▶ [AIM OF THE TASK]: Give again only those lines from the start of the entries through the line holding "isoform X1 [K04359]", leaving them as they are.

▶ [THE RECORDS]:
Genes:
* HPGD (119257986): 15-hydroxyprostaglandin dehydrogenase [NAD(+)] [K00069; EC 1.1.1.141]
* FUT8 (119239196): alpha-(1,6)-fucosyltransferase [K00717; EC 2.4.1.68]
* 119240359: neutrophil elastase [K01327; EC 3.4.21.37]
* PLAT (119257850): tissue-type plasminogen activator [K01343; EC 3.4.21.68]
* PLAU (119234238): urokinase-type plasminogen activator [K01348; EC 3.4.21.73]
* 119238086: mast cell protease 3-like [K01353; EC 3.4.21.79]
* 119238241: mast cell protease 3-like [K01353; EC 3.4.21.79]
* 119238975: granzyme B(G,H)-like [K01353; EC 3.4.21.79]
* 119239511: mast cell protease 3-like [K01353; EC 3.4.21.79]
* MMP10 (119240915): stromelysin-2 [K01394; EC 3.4.24.17]
* 119237691: matrix metalloproteinase-9-like [K01403; EC 3.4.24.35]
* MMP9 (119254508): matrix metalloproteinase-9 [K01403; EC 3.4.24.35]
* WNT16 (119246082): protein Wnt-16 [K01558]
* 119248671: apoptosis regulator BAX-like [K02159]
* 119248674: apoptosis regulator BAX-like [K02159]
* 119249544: apoptosis regulator BAX-like isoform X1 [K02159]
* 119249545: apoptosis regulator BAX-like [K02159]
* 119249546: apoptosis regulator BAX-like [K02159]
* 119249548: apoptosis regulator BAX-like [K02159]
* 119249549: apoptosis regulator BAX-like [K02159]
* 119249551: apoptosis regulator BAX-like isoform X1 [K02159]
* 119249552: apoptosis regulator BAX-like [K02159]
* 119249553: apoptosis regulator BAX-like isoform X1 [K02159]
* 119249555: apoptosis regulator BAX isoform X1 [K02159]
* 119249569: apoptosis regulator BAX-like [K02159]
* CDK9 (119232148): cyclin-dependent kinase 9 [K02211; EC 2.7.11.22, 2.7.11.23]
* NFKB1 (119243680): nuclear factor NF-kappa-B p105 subunit isoform X1 [K02580]
* NGFR (119230893): tumor necrosis factor receptor superfamily member 16 [K02583]
* CD40 (119236102): tumor necrosis factor receptor superfamily member 5 [K03160]
* TRAF1 (119230859): TNF receptor-associated factor 1 [K03172]
* NTRK1 (119236305): high affinity nerve growth factor receptor isoform X1 [K03176; EC 2.7.10.1]
* ETV6 (119247707): ETS translocation variant 6/7 [K03211]
* ETV7 (119252391): ETS translocation variant 6/7 [K03211]
* POLK (119260894): DNA polymerase kappa isoform X1 [K03511; EC 2.7.7.7]
* PDGFA (119241452): platelet-derived growth factor subunit A isoform X1 [K04359]
* ELK4 (119234922): ETS domain-containing protein Elk-4 [K04376]
* MYC (119238040): LOW QUALITY PROTEIN: myc proto-oncogene protein [K04377]
* IL1R2 (119259925): interleukin 1 receptor type II [K04387]
* TGFBR2 (119257560): TGF-beta receptor type-2 [K04388; EC 2.7.11.30]
* CD14 (119242904): monocyte differentiation antigen CD14 [K04391]
* GADD45G (119230627): growth arrest and DNA damage-inducible protein GADD45 gamma [K04402]
* GADD45A (119235315): growth arrest and DNA damage-inducible protein GADD45 alpha [K04402]
* GADD45B (119240543): growth arrest and DNA damage-inducible protein GADD45 beta [K04402]
* TP53 (119230677): cellular tumor antigen p53 [K04451]
* DDIT3 (119248088): DNA damage-inducible transcript 3 protein [K04452]
* MAX (119239195): Max protein [K04453]
* MEF2C (119260280): MADS-box transcription enhancer factor 2C [K04454]
* BCL2L1 (119234413): bcl-2-like protein 1 [K04570]
* NCOR1 (119232474): nuclear receptor co-repressor 1 [K04650]
* SMAD1 (119234528): mothers against decapentaplegic homolog 1 [K04676]
* SP1 (119247989): transcription factor Sp1 [K04684]
* ATM (119240886): serine-protein kinase ATM [K04728; EC 2.7.11.1]
* RELA (119248814): transcription factor p65 isoform X1 [K04735]
* IL2RB (119247294): interleukin-2 receptor subunit beta isoform X2 [K05069]
* IGF1R (119245137): insulin-like growth factor 1 receptor isoform X1 [K05087; EC 2.7.10.1]
* CSF1R (119243273): macrophage colony-stimulating factor 1 receptor [K05090; EC 2.7.10.1]
* FLT3 (119258796): receptor-type tyrosine-protein kinase FLT3 [K05092; EC 2.7.10.1]
* FLT1 (119258799): vascular endothelial growth factor receptor 1 [K05096; EC 2.7.10.1]
* MET (119245963): hepatocyte growth factor receptor [K05099; EC 2.7.10.1]
* GRIA3 (119245922): glutamate receptor 3 isoform X1 [K05199]
* 119258288: defensin, alpha [K05230]
* IL6 (119243289): interleukin-6 [K05405]
* CD86 (119257476): T-lymphocyte activation antigen CD86 isoform X1 [K05413]
* CSF2 (119242737): granulocyte-macrophage colony-stimulating factor [K05427]
* IGF1 (119247369): insulin-like growth factor I isoform X1 [K05459]
* PTK2 (119235583): focal adhesion kinase 1 isoform X1 [K05725; EC 2.7.10.2]
* PTCRA (119251420): pre T-cell antigen receptor alpha [K06056]
* HDAC1 (119237269): histone deacetylase 1 [K06067; EC 3.5.1.98]
* HDAC2 (119252801): histone deacetylase 2 [K06067; EC 3.5.1.98]
* 119241701: integrin alpha M [K06461]
* FCGR1A (119235968): high affinity immunoglobulin gamma Fc receptor I [K06498]
* PROM1 (119260679): prominin 1 [K06532]
* TSPAN7 (119246226): tetraspanin-7 [K06571]
* ITGB7 (119247980): integrin beta-7 [K06590]
* CDKN2C (119236368): cyclin-dependent kinase 4 inhibitor C [K06622]
* CDKN1B (119247697): cyclin-dependent kinase inhibitor 1B [K06624]
* CDKN1A (119252397): cyclin-dependent kinase inhibitor 1 [K06625]
* CCNA2 (119234789): cyclin-A2 [K06627]
* CCNA1 (119258844): cyclin-A1 [K06627]
* MDM2 (119247528): E3 ubiquitin-protein ligase Mdm2 isoform X1 [K06643; EC 2.3.2.27]
* FOXO1 (119258862): forkhead box protein O1 [K07201]
* HHEX (119233523): homeobox protein HEX [K08024]
* RUNX1 (119257211): runt-related transcription factor 1 [K08367]
* RXRA (119231234): retinoic acid receptor RXR-alpha [K08524]
* RXRB (119252328): retinoic acid receptor RXR-beta isoform X1 [K08525]
* RXRG (119242278): retinoic acid receptor RXR-gamma [K08526]
* RARA (119232992): retinoic acid receptor alpha [K08527]
* PPARG (119255673): peroxisome proliferator-activated receptor gamma isoform X1 [K08530]
* NR4A3 (119232167): nuclear receptor subfamily 4 group A member 3 [K08559]
* CDK14 (119241901): cyclin-dependent kinase 14 [K08821; EC 2.7.11.22]
* BMP2K (119260776): BMP-2-inducible protein kinase isoform X1 [K08854; EC 2.7.11.1]
* MAF (119249104): transcription factor Maf [K09035]
* ATF1 (119247913): activating transcription factor 1 [K09053]
* CEBPA (119250416): CCAAT/enhancer binding protein (C/EBP), alpha [K09055]
* TCF3 (119240516): transcription factor E2-alpha [K09063]
* TFE3 (119246166): transcription factor E3 [K09105]
* MYCN (119259537): N-myc proto-oncogene protein [K09109]
* KMT2A (119240728): LOW QUALITY PROTEIN: histone-lysine N-methyltransferase 2A [K09186; EC 2.1.1.354]
* WT1 (119255388): Wilms tumor protein 1 [K09234]
* REL (119258974): c-Rel proto-oncogene protein [K09254]
* RUNX2 (119252525): runt-related transcription factor 2 [K09278]
* HMGA2 (119247542): high mobility group AT-hook protein 2 [K09283]
* PAX8 (119259181): paired box protein 8 [K09293]
* ZEB1 (119244629): zinc finger homeobox protein 1 [K09299]
* TLX1 (119234243): T-cell leukemia homeobox protein 1 [K09340]
* PBX1 (119241352): pre-B-cell leukemia transcription factor 1 [K09355]
* PAX7 (119235797): paired box protein 3/7 [K09381]
* PAX3 (119254854): paired box protein 3/7 [K09381]
* PAX5 (119231417): paired box protein 5 [K09383]
* ETV1 (119242909): ets translocation variant 1 [K09431]
* ERG (119257195): transcriptional regulator ERG [K09435]
* FLI1 (119240841): friend leukemia integration 1 transcription factor [K09436]
* FEV (119255199): ETS oncogene family protein FEV [K09437]
* SPI1 (119254521): transcription factor PU.1 [K09438]
* MITF (119230980): microphthalmia-associated transcription factor isoform X3 [K09455]
* TMPRSS2 (119256719): transmembrane protease serine 2 isoform X1 [K09633; EC 3.4.21.122]
* CXCL8 (119261091): interleukin-8 [K10030]
* CEBPB (119236428): LOW QUALITY PROTEIN: CCAAT/enhancer-binding protein beta [K10048]
* CEBPE (119238920): CCAAT/enhancer binding protein (C/EBP), epsilon [K10051]
* RUNX1T1 (119239858): CBFA2/RNUX1 translocation partner 1 [K10053]
* PML (119238431): protein PML isoform X1 [K10054; EC 2.3.2.-]
* ZBTB16 (119240690): zinc finger and BTB domain-containing protein 16 [K10055]
* JUP (119230709): junction plakoglobin [K10056]
* IGFBP3 (119231497): insulin-like growth factor-binding protein 3 [K10138]
* DDB2 (119255301): DNA damage-binding protein 2 isoform X1 [K10140]
* CCND2 (119247816): G1/S-specific cyclin-D2 [K10151]
* ZBTB17 (119235270): LOW QUALITY PROTEIN: zinc finger and BTB domain-containing protein 17 [K10500]
* 119238019: uncharacterized protein LOC119238019 [K10784]
* MPO (119231003): myeloperoxidase [K10789; EC 1.11.2.2]
* 119234762: uncharacterized protein LOC119234762 [K11253]
* 119250953: histone H3.1-like [K11253]
* NSD2 (119261421): histone-lysine N-methyltransferase NSD2 isoform X1 [K11424; EC 2.1.1.357]
* DOT1L (119240531): histone-lysine N-methyltransferase, H3 lysine-79 specific isoform X1 [K11427; EC 2.1.1.360]
* KDM6A (119246208): LOW QUALITY PROTEIN: lysine-specific demethylase 6A [K11447; EC 1.14.11.68]
* JMJD1C (119234409): jumonji domain-containing protein 1C [K11449; EC 1.14.11.-]
* BMI1 (119244742): polycomb group RING finger protein 4 [K11459]
* SIN3A (119238403): paired amphipathic helix protein Sin3a isoform X1 [K11644]
* DDX5 (119232832): probable ATP-dependent RNA helicase DDX5 [K12823; EC 5.6.2.7]
* FUS (119241704): RNA-binding protein FUS [K13098]
* PRCC (119235169): proline-rich protein PRCC [K13105]
* EWSR1 (119244815): RNA-binding protein EWS [K13209]
* BAK1 (119252348): bcl-2 homologous antagonist/killer [K14021]
* NFKBIZ (119257562): NF-kappa-B inhibitor zeta [K14242]
* TAF15 (119230512): transcription initiation factor TFIID subunit 15 [K14651]
* MEN1 (119250009): menin [K14970]
* AFF1 (119260173): AF4/FMR2 family member 1 [K15184]
* MLLT3 (119230490): YEATS domain-containing protein 1/3 [K15187]
* MLLT1 (119240626): YEATS domain-containing protein 1/3 [K15187]
* CCNT1 (119247873): cyclin T [K15188]
* CCNT2 (119255777): cyclin T [K15188]
* SLC45A3 (119234920): solute carrier family 45 member 3 [K15379]
* ARNT2 (119244283): aryl hydrocarbon receptor nuclear translocator 2 [K15589]
* ETV4 (119230422): ets translocation variant 4 [K15592]
* ETV5 (119257370): ets translocation variant 5 [K15593]
* LYL1 (119241014): protein lyl-1 [K15604]
* KLF3 (119261409): krueppel-like factor 3 [K15605]
* TLX3 (119236987): T-cell leukemia homeobox protein 3 [K15607]
* PBX3 (119232883): pre-B-cell leukemia transcription factor 3 [K15610]
* LMO2 (119254911): rhombotin-2 [K15612]
* MEIS1 (119259010): homeobox protein Meis1 [K15613]
* SIX1 (119238289): homeobox protein SIX1 [K15614]
* 119239158: homeobox protein SIX4 [K15615]
* EYA1 (119249688): eyes absent homolog 1 [K15616; EC 3.1.3.48]
* LDB1 (119233527): LIM domain-binding protein 1 [K15617]
* BCL6 (119257385): B-cell lymphoma 6 protein [K15618]
* SPINT1 (119239543): Kunitz-type protease inhibitor 1 [K15619]
* BAIAP3 (119242393): BAI1-associated protein 3 [K15621]
* MLF1 (119257881): myeloid leukemia factor 1 [K15622]
* SS18L1 (119237115): protein SSXT [K15623]
* SS18 (119243128): protein SSXT [K15623]
* 119246726: protein SSX [K15624]
* NUPR1 (119240181): nuclear protein 1 [K15626]
* ASPSCR1 (119231898): tether containing UBX domain for GLUT4 [K15627]
* BIRC2 (119240918): baculoviral IAP repeat-containing protein 2 [K16060]
* BIRC3 (119240919): baculoviral IAP repeat-containing protein 3 [K16060]
* HOXA10 (119243692): homrobox protein Hox-A10 [K17443]
* ID2 (119258779): DNA-binding protein inhibitor ID2 [K17693]
* DUSP6 (119247447): dual specificity protein phosphatase 6 [K21946; EC 3.1.3.16, 3.1.3.48]
* HOXA9 (119243685): homeobox protein Hox-A9 [K21950]
* HOXA11 (119249060): homeobox protein Hox-A11 [K21951]
* BCL11B (119239406): B-cell lymphoma/leukemia 11B [K22046]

▶ [TASK OUTPUT]:
Genes:
* HPGD (119257986): 15-hydroxyprostaglandin dehydrogenase [NAD(+)] [K00069; EC 1.1.1.141]
* FUT8 (119239196): alpha-(1,6)-fucosyltransferase [K00717; EC 2.4.1.68]
* 119240359: neutrophil elastase [K01327; EC 3.4.21.37]
* PLAT (119257850): tissue-type plasminogen activator [K01343; EC 3.4.21.68]
* PLAU (119234238): urokinase-type plasminogen activator [K01348; EC 3.4.21.73]
* 119238086: mast cell protease 3-like [K01353; EC 3.4.21.79]
* 119238241: mast cell protease 3-like [K01353; EC 3.4.21.79]
* 119238975: granzyme B(G,H)-like [K01353; EC 3.4.21.79]
* 119239511: mast cell protease 3-like [K01353; EC 3.4.21.79]
* MMP10 (119240915): stromelysin-2 [K01394; EC 3.4.24.17]
* 119237691: matrix metalloproteinase-9-like [K01403; EC 3.4.24.35]
* MMP9 (119254508): matrix metalloproteinase-9 [K01403; EC 3.4.24.35]
* WNT16 (119246082): protein Wnt-16 [K01558]
* 119248671: apoptosis regulator BAX-like [K02159]
* 119248674: apoptosis regulator BAX-like [K02159]
* 119249544: apoptosis regulator BAX-like isoform X1 [K02159]
* 119249545: apoptosis regulator BAX-like [K02159]
* 119249546: apoptosis regulator BAX-like [K02159]
* 119249548: apoptosis regulator BAX-like [K02159]
* 119249549: apoptosis regulator BAX-like [K02159]
* 119249551: apoptosis regulator BAX-like isoform X1 [K02159]
* 119249552: apoptosis regulator BAX-like [K02159]
* 119249553: apoptosis regulator BAX-like isoform X1 [K02159]
* 119249555: apoptosis regulator BAX isoform X1 [K02159]
* 119249569: apoptosis regulator BAX-like [K02159]
* CDK9 (119232148): cyclin-dependent kinase 9 [K02211; EC 2.7.11.22, 2.7.11.23]
* NFKB1 (119243680): nuclear factor NF-kappa-B p105 subunit isoform X1 [K02580]
* NGFR (119230893): tumor necrosis factor receptor superfamily member 16 [K02583]
* CD40 (119236102): tumor necrosis factor receptor superfamily member 5 [K03160]
* TRAF1 (119230859): TNF receptor-associated factor 1 [K03172]
* NTRK1 (119236305): high affinity nerve growth factor receptor isoform X1 [K03176; EC 2.7.10.1]
* ETV6 (119247707): ETS translocation variant 6/7 [K03211]
* ETV7 (119252391): ETS translocation variant 6/7 [K03211]
* POLK (119260894): DNA polymerase kappa isoform X1 [K03511; EC 2.7.7.7]
* PDGFA (119241452): platelet-derived growth factor subunit A isoform X1 [K04359]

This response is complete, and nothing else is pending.